英語教育をめぐる議論も1970年代の平泉・渡部論争をはじめ果てることはなく、英会話学校の乱立についてはいうまでもありません。

しかしながら、日本人の英語欲が満たされたためしはなく、今日にいたっています。

英語を世界の国際言語と考える視点から、これからの日本人の英語学習において必要と考えられることをいくつか挙げます。

まず、世界の人々が英語で会話をするときの話題は、英米の事柄に限られているわけではありません。

中国人なら中国のこと、インド人ならインドのこと、日本人なら日本のことを英語で話せなければ、英語国際コミュニケーションは何の役にも立ちません。

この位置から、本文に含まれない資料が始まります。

Phospholipid Biosynthesis CL(12:0/19:1(9Z)/12:0/19:1(9Z)) (SMP0571756)

Organism: Parabacteroides sp. D13
Category: Metabolite Pathway / Metabolic
Propagated by homology from SMP0001793

Description
Phospholipids are membrane components in E. coli. The major phospholipids of E. coli are phosphatidylethanolamine, phosphatidylglycerol, and cardiolipin. All phospholipids contain sn-glycerol-3-phosphate esterified with fatty acids at the sn-1 and sn-2 positions. The reaction starts from a glycerone phosphate (dihydroxyacetone phosphate) produced in glycolysis. The glycerone phosphate is transformed into an sn-glycerol 3-phosphate (glycerol 3 phosphate) by NADPH-driven glycerol-3-phosphate dehydrogenase. sn-Glycerol 3-phosphate is transformed to a 1-acyl-sn-glycerol 3-phosphate (lysophosphatidic acid). This can be achieved by an sn-glycerol-3-phosphate acyltransferase that interacts either with a long-chain acyl-CoA or with an acyl-[acp]. The 1-acyl-sn-glycerol 3-phosphate is transformed into a 1,2-diacyl-sn-glycerol 3-phosphate (phosphatidic acid) through a 1-acylglycerol-3-phosphate O-acyltransferase. This compound is then converted into a CPD-diacylglycerol through a CTP phosphatidate cytididyltransferase. CPD-diacylglycerol can be transformed either into an L-1-phosphatidylserine or an L-1-phosphatidylglycerol-phosphate through a phosphatidylserine synthase or a phosphatidylglycerophosphate synthase, respectively. The L-1-phosphatidylserine transforms into L-1-phosphatidylethanolamine through a phosphatidylserine decarboxylase. On the other hand, L-1-phosphatidylglycerol-phosphate gets transformed into an L-1-phosphatidyl-glycerol through a phosphatidylglycerophosphatase. These 2 products combine to produce a cardiolipin and an ethanolamine. The L-1 phosphatidyl-glycerol can also interact with cardiolipin synthase resulting in a glycerol and a cardiolipin.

英語を自己表現のための国際言語と考えるならば、もっと日本のことを英語で読み聞き、そして書いて話す訓練をする必要があります。

特に、日本のことを英語で論理的に説明する訓練は、これからますます重要になるはずです。

次に、日本人は英語で自己表現するときに、発言内容を自分の英語能力に合わせがちです。

英語が未熟だと、それに相応したことしか言おうとしないのですが、これは、特に大人の場合は、相手から教養の程度を疑われたり、社会参加の意志をかんぐられたりするので、大変危険な行為です。

英語が少々下手でも間違っていても、発言の内容に関しては妥協しない態度が重要です。

それから、よく言われますが、英語学習い完ぺき主義は無効です。

英語をマスターしたら使うというのではなく、使いながらマスターするという意識をもってください。

今や、世界最大の英語地域といわれているアジアの人々はかなり自由な気持ちで使っています。

インド人はインド人らしいインド英語、シンガポール人はシンガポール人らしいシンガポール英語を話しています。

日本人は日本式英語でかまわない、というぐらいのおおらかな気持ちで英語に接することもときには必要かもしれません。